WHAT THIS TASK INVOLVES
Read through the records. Copy each line that has the word "hydrolysis".

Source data
AGORA 1.03 Bacteroides ovatus ATCC 8483: Bile acid metabolism
Organism: Bacteroides ovatus ATCC 8483
4 reactions and 1 gene.

1. Glycochenodeoxycholate hydrolysis by bile salt hydrolase (EC 3.5.1.24)
   glycochenodeoxycholate + H2O -> chenodeoxycholate + Glycine + H+  (extracellular space)
   Genes: 411476.11.peg.2559

2. Glycocholate hydrolysis by bile salt hydrolase (EC 3.5.1.24)
   glycocholate + H2O -> Cholate + Glycine + H+  (extracellular space)
   Genes: 411476.11.peg.2559

3. Taurochenodeoxycholate hydrolysis by bile salt hydrolase (EC 3.5.1.24, EC 3.5.1.74)
   H2O + taurochenodeoxycholate -> chenodeoxycholate + H+ + Taurine  (extracellular space)
   Genes: 411476.11.peg.2559

4. Taurocholate hydrolysis by bile salt hydrolase (EC 3.5.1.24)
   H2O + taurocholate -> Cholate + H+ + Taurine  (extracellular space)
   Genes: 411476.11.peg.2559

YOUR SOLUTION
1. Glycochenodeoxycholate hydrolysis by bile salt hydrolase (EC 3.5.1.24)
2. Glycocholate hydrolysis by bile salt hydrolase (EC 3.5.1.24)
3. Taurochenodeoxycholate hydrolysis by bile salt hydrolase (EC 3.5.1.24, EC 3.5.1.74)
4. Taurocholate hydrolysis by bile salt hydrolase (EC 3.5.1.24)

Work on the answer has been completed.